> [About this exercise] For each line below with the word "conserved", write out a copy.

(Data to process)

Organism: Utricularia gibba
Source: PlantRegMap
Method: promoter motif matches that lie in conserved elements or pass the FunTFBS conservation filter

Targets with a functional binding site (FunTFBS) (8):
Scf00093.g8080 Scf00261.g14052 Scf00093.g8081 Scf00134.g10074 Scf00021.g2862 Scf00438.g17684 Scf00473.g18244 Scf00058.g6023

Targets with a motif in a conserved element (72):
Scf00186.g11849, Scf00498.g18647, Scf00868.g22369, Scf00462.g18080, Scf00008.g1372, Scf00186.g11848, Scf00055.g5818, Scf00087.g7779, Scf00941.g22846, Scf00004.g811, Scf00035.g4267, Scf00046.g5141, Scf00121.g9488, Scf00074.g6988, Scf00441.g17726, Scf00504.g18721, Scf00498.g18646, Scf00148.g10547, Scf00926.g22766, Scf00105.g8704, Scf00349.g16007, Scf00241.g13578, Scf00407.g17141, Scf00034.g4133, Scf00207.g12590,
Scf00053.g5705, Scf00172.g11467, Scf00173.g11479, Scf00941.g22845, Scf00295.g14888, Scf01143.g23915, Scf00695.g20884, Scf00924.g22754, Scf01021.g23303, Scf00052.g5584, Scf00014.g2119, Scf00230.g13271, Scf00105.g8746, Scf00809.g21941, Scf00504.g18720, Scf00004.g760, Scf00297.g14940, Scf00147.g10521, Scf00062.g6303, Scf00067.g6628, Scf00223.g13066, Scf00003.g610, Scf00052.g5585, Scf00021.g2887, Scf00019.g2669,
Scf00006.g1111, Scf00467.g18160, Scf00028.g3566, Scf00241.g13577, Scf00449.g17868, Scf00034.g4134, Scf00581.g19730, Scf00359.g16232, Scf00428.g17508, Scf00750.g21408, Scf00101.g8544, Scf00987.g23134, Scf00001.g374, Scf00173.g11486, Scf00113.g9105, Scf00482.g18371, Scf00662.g20590, Scf00040.g4672, Scf00079.g7286, Scf00042.g4864, Scf01034.g23383, Scf00387.g16762

Regulon: Scf00567.g19547 targets
# Thhalv10009402m.g targets

Organism: Eutrema salsugineum
Source: PlantRegMap
Method: promoter motif matches that lie in conserved elements or pass the FunTFBS conservation filter

Targets with a functional binding site (FunTFBS) (96):
Thhalv10000007m.g, Thhalv10000058m.g, Thhalv10000072m.g, Thhalv10000162m.g, Thhalv10000167m.g, Thhalv10000338m.g, Thhalv10000559m.g, Thhalv10000838m.g, Thhalv10001293m.g, Thhalv10001303m.g, Thhalv10001932m.g, Thhalv10002729m.g, Thhalv10003793m.g, Thhalv10003799m.g, Thhalv10003939m.g, Thhalv10004010m.g, Thhalv10004144m.g, Thhalv10004215m.g, Thhalv10004527m.g, Thhalv10004584m.g, Thhalv10004968m.g, Thhalv10005837m.g, Thhalv10006627m.g, Thhalv10007219m.g, Thhalv10007720m.g,
Thhalv10008006m.g, Thhalv10008119m.g, Thhalv10008165m.g, Thhalv10008891m.g, Thhalv10008970m.g, Thhalv10009545m.g, Thhalv10010305m.g, Thhalv10010704m.g, Thhalv10010826m.g, Thhalv10011490m.g, Thhalv10012528m.g, Thhalv10012545m.g, Thhalv10012616m.g, Thhalv10012715m.g, Thhalv10012845m.g, Thhalv10012993m.g, Thhalv10013481m.g, Thhalv10013686m.g, Thhalv10013834m.g, Thhalv10014150m.g, Thhalv10014152m.g, Thhalv10014167m.g, Thhalv10014432m.g, Thhalv10015731m.g, Thhalv10016285m.g,
Thhalv10016362m.g, Thhalv10016406m.g, Thhalv10016881m.g, Thhalv10017219m.g, Thhalv10017502m.g, Thhalv10017783m.g, Thhalv10017882m.g, Thhalv10017945m.g, Thhalv10018133m.g, Thhalv10018397m.g, Thhalv10018656m.g, Thhalv10018848m.g, Thhalv10018937m.g, Thhalv10019115m.g, Thhalv10019236m.g, Thhalv10020178m.g, Thhalv10020261m.g, Thhalv10020416m.g, Thhalv10020643m.g, Thhalv10020887m.g, Thhalv10021098m.g, Thhalv10021463m.g, Thhalv10022183m.g, Thhalv10022929m.g, Thhalv10023336m.g,
Thhalv10023565m.g, Thhalv10023613m.g, Thhalv10024093m.g, Thhalv10024122m.g, Thhalv10024227m.g, Thhalv10024278m.g, Thhalv10024429m.g, Thhalv10024639m.g, Thhalv10024841m.g, Thhalv10025154m.g, Thhalv10025247m.g, Thhalv10025403m.g, Thhalv10025468m.g, Thhalv10025796m.g, Thhalv10025825m.g, Thhalv10026238m.g, Thhalv10026288m.g, Thhalv10026395m.g, Thhalv10027760m.g, Thhalv10028369m.g, Thhalv10028383m.g

Targets with a motif in a conserved element (356):
Thhalv10000057m.g, Thhalv10000079m.g, Thhalv10000085m.g, Thhalv10000180m.g, Thhalv10000354m.g, Thhalv10000388m.g, Thhalv10000909m.g, Thhalv10001235m.g, Thhalv10001295m.g, Thhalv10001367m.g, Thhalv10001456m.g, Thhalv10001774m.g, Thhalv10001791m.g, Thhalv10001971m.g, Thhalv10002018m.g, Thhalv10002029m.g, Thhalv10002064m.g, Thhalv10002083m.g, Thhalv10002172m.g, Thhalv10002374m.g, Thhalv10002410m.g, Thhalv10002440m.g, Thhalv10002446m.g, Thhalv10002454m.g, Thhalv10002543m.g,
Thhalv10002595m.g, Thhalv10002616m.g, Thhalv10002675m.g, Thhalv10003218m.g, Thhalv10003310m.g, Thhalv10003355m.g, Thhalv10003396m.g, Thhalv10003527m.g, Thhalv10003647m.g, Thhalv10003722m.g, Thhalv10003727m.g, Thhalv10003757m.g, Thhalv10003808m.g, Thhalv10003879m.g, Thhalv10003965m.g, Thhalv10004042m.g, Thhalv10004059m.g, Thhalv10004137m.g, Thhalv10004138m.g, Thhalv10004256m.g, Thhalv10004337m.g, Thhalv10004340m.g, Thhalv10004341m.g, Thhalv10004504m.g, Thhalv10004636m.g,
Thhalv10004693m.g, Thhalv10004732m.g, Thhalv10004752m.g, Thhalv10005090m.g, Thhalv10005184m.g, Thhalv10005239m.g, Thhalv10005368m.g, Thhalv10005511m.g, Thhalv10005610m.g, Thhalv10005732m.g, Thhalv10005785m.g, Thhalv10005792m.g, Thhalv10005794m.g, Thhalv10005820m.g, Thhalv10005879m.g, Thhalv10005971m.g, Thhalv10006088m.g, Thhalv10006098m.g, Thhalv10006149m.g, Thhalv10006183m.g, Thhalv10006216m.g, Thhalv10006265m.g, Thhalv10006276m.g, Thhalv10006389m.g, Thhalv10006570m.g,
Thhalv10006612m.g, Thhalv10006665m.g, Thhalv10007025m.g, Thhalv10007073m.g, Thhalv10007078m.g, Thhalv10007193m.g, Thhalv10007304m.g, Thhalv10007444m.g, Thhalv10007475m.g, Thhalv10007491m.g, Thhalv10007582m.g, Thhalv10007716m.g, Thhalv10007808m.g, Thhalv10007861m.g, Thhalv10007930m.g, Thhalv10008055m.g, Thhalv10008083m.g, Thhalv10008219m.g, Thhalv10008247m.g, Thhalv10008298m.g, Thhalv10008336m.g, Thhalv10008384m.g, Thhalv10008417m.g, Thhalv10008513m.g, Thhalv10008642m.g,
Thhalv10008683m.g, Thhalv10008738m.g, Thhalv10008846m.g, Thhalv10008894m.g, Thhalv10008899m.g, Thhalv10008925m.g, Thhalv10008954m.g, Thhalv10009118m.g, Thhalv10009143m.g, Thhalv10009159m.g, Thhalv10009195m.g, Thhalv10009421m.g, Thhalv10009604m.g, Thhalv10009713m.g, Thhalv10009930m.g, Thhalv10009934m.g, Thhalv10010040m.g, Thhalv10010182m.g, Thhalv10010235m.g, Thhalv10010367m.g, Thhalv10010381m.g, Thhalv10010498m.g, Thhalv10010777m.g, Thhalv10010779m.g, Thhalv10010981m.g,
Thhalv10011054m.g, Thhalv10011061m.g, Thhalv10011294m.g, Thhalv10011482m.g, Thhalv10011550m.g, Thhalv10011609m.g, Thhalv10011644m.g, Thhalv10011650m.g, Thhalv10011877m.g, Thhalv10012411m.g, Thhalv10012445m.g, Thhalv10012503m.g, Thhalv10012552m.g, Thhalv10012598m.g, Thhalv10012609m.g, Thhalv10012631m.g, Thhalv10012636m.g, Thhalv10012639m.g, Thhalv10012642m.g, Thhalv10012661m.g, Thhalv10012678m.g, Thhalv10012819m.g, Thhalv10012942m.g, Thhalv10013133m.g, Thhalv10013155m.g,
Thhalv10013270m.g, Thhalv10013295m.g, Thhalv10013326m.g, Thhalv10013334m.g, Thhalv10013440m.g, Thhalv10013477m.g, Thhalv10013571m.g, Thhalv10013699m.g, Thhalv10013735m.g, Thhalv10013910m.g, Thhalv10013940m.g, Thhalv10013981m.g, Thhalv10014061m.g, Thhalv10014075m.g, Thhalv10014140m.g, Thhalv10014276m.g, Thhalv10014336m.g, Thhalv10014473m.g, Thhalv10014512m.g, Thhalv10014523m.g, Thhalv10014607m.g, Thhalv10014622m.g, Thhalv10014756m.g, Thhalv10014808m.g, Thhalv10014828m.g,
Thhalv10014914m.g, Thhalv10014979m.g, Thhalv10014986m.g, Thhalv10015071m.g, Thhalv10015215m.g, Thhalv10015229m.g, Thhalv10015314m.g, Thhalv10015370m.g, Thhalv10015395m.g, Thhalv10015458m.g, Thhalv10015479m.g, Thhalv10015550m.g, Thhalv10015675m.g, Thhalv10015733m.g, Thhalv10015844m.g, Thhalv10015861m.g, Thhalv10015891m.g, Thhalv10015965m.g, Thhalv10016049m.g, Thhalv10016084m.g, Thhalv10016095m.g, Thhalv10016139m.g, Thhalv10016247m.g, Thhalv10016346m.g, Thhalv10016347m.g,
Thhalv10016407m.g, Thhalv10016432m.g, Thhalv10016495m.g, Thhalv10016747m.g, Thhalv10016764m.g, Thhalv10016776m.g, Thhalv10016896m.g, Thhalv10016966m.g, Thhalv10016982m.g, Thhalv10017027m.g, Thhalv10017052m.g, Thhalv10017083m.g, Thhalv10017089m.g, Thhalv10017291m.g, Thhalv10017325m.g, Thhalv10017359m.g, Thhalv10017464m.g, Thhalv10017474m.g, Thhalv10017503m.g, Thhalv10017508m.g, Thhalv10017699m.g, Thhalv10017869m.g, Thhalv10017872m.g, Thhalv10017892m.g, Thhalv10018096m.g,
Thhalv10018206m.g, Thhalv10018211m.g, Thhalv10018229m.g, Thhalv10018241m.g, Thhalv10018351m.g, Thhalv10018373m.g, Thhalv10018393m.g, Thhalv10018443m.g, Thhalv10018483m.g, Thhalv10018568m.g, Thhalv10018702m.g, Thhalv10018983m.g, Thhalv10018994m.g, Thhalv10019127m.g, Thhalv10019201m.g, Thhalv10019207m.g, Thhalv10019239m.g, Thhalv10019333m.g, Thhalv10019411m.g, Thhalv10019455m.g, Thhalv10019600m.g, Thhalv10019625m.g, Thhalv10019862m.g, Thhalv10019863m.g, Thhalv10019879m.g,
Thhalv10019931m.g, Thhalv10019950m.g, Thhalv10020039m.g, Thhalv10020073m.g, Thhalv10020220m.g, Thhalv10020256m.g, Thhalv10020273m.g, Thhalv10020324m.g, Thhalv10020337m.g, Thhalv10020339m.g, Thhalv10020597m.g, Thhalv10020730m.g, Thhalv10020733m.g, Thhalv10020779m.g, Thhalv10020789m.g, Thhalv10020803m.g, Thhalv10020892m.g, Thhalv10020962m.g, Thhalv10021010m.g, Thhalv10021118m.g, Thhalv10021142m.g, Thhalv10021215m.g, Thhalv10021243m.g, Thhalv10021259m.g, Thhalv10021380m.g,
Thhalv10021391m.g, Thhalv10021563m.g, Thhalv10021682m.g, Thhalv10021801m.g, Thhalv10021814m.g, Thhalv10021849m.g, Thhalv10021865m.g, Thhalv10021942m.g, Thhalv10021970m.g, Thhalv10022022m.g, Thhalv10022124m.g, Thhalv10022161m.g, Thhalv10022246m.g, Thhalv10022301m.g, Thhalv10022316m.g, Thhalv10022427m.g, Thhalv10022493m.g, Thhalv10022551m.g, Thhalv10022572m.g, Thhalv10022581m.g, Thhalv10022614m.g, Thhalv10022661m.g, Thhalv10022720m.g, Thhalv10022941m.g, Thhalv10023098m.g,
Thhalv10023291m.g, Thhalv10023525m.g, Thhalv10023633m.g, Thhalv10023776m.g, Thhalv10023872m.g, Thhalv10023899m.g, Thhalv10024238m.g, Thhalv10024246m.g, Thhalv10024312m.g, Thhalv10024374m.g, Thhalv10024385m.g, Thhalv10024402m.g, Thhalv10024413m.g, Thhalv10024425m.g, Thhalv10024563m.g, Thhalv10024580m.g, Thhalv10024609m.g, Thhalv10024681m.g, Thhalv10024845m.g, Thhalv10024900m.g, Thhalv10024949m.g, Thhalv10025116m.g, Thhalv10025196m.g, Thhalv10025220m.g, Thhalv10025276m.g,
Thhalv10025783m.g, Thhalv10025847m.g, Thhalv10025985m.g, Thhalv10025993m.g, Thhalv10026065m.g, Thhalv10026090m.g, Thhalv10026108m.g, Thhalv10026434m.g, Thhalv10026563m.g, Thhalv10026643m.g, Thhalv10026645m.g, Thhalv10026677m.g, Thhalv10026968m.g, Thhalv10026976m.g, Thhalv10027488m.g, Thhalv10027504m.g, Thhalv10027613m.g, Thhalv10027974m.g, Thhalv10028025m.g, Thhalv10028051m.g, Thhalv10028113m.g, Thhalv10028118m.g, Thhalv10028294m.g, Thhalv10028522m.g, Thhalv10028641m.g,
Thhalv10028700m.g, Thhalv10028744m.g, Thhalv10028857m.g, Thhalv10029030m.g, Thhalv10029049m.g, Thhalv10029450m.g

(End Data to process)

> [Worked solution]
Method: promoter motif matches that lie in conserved elements or pass the FunTFBS conservation filter
Targets with a motif in a conserved element (72):
Method: promoter motif matches that lie in conserved elements or pass the FunTFBS conservation filter
Targets with a motif in a conserved element (356):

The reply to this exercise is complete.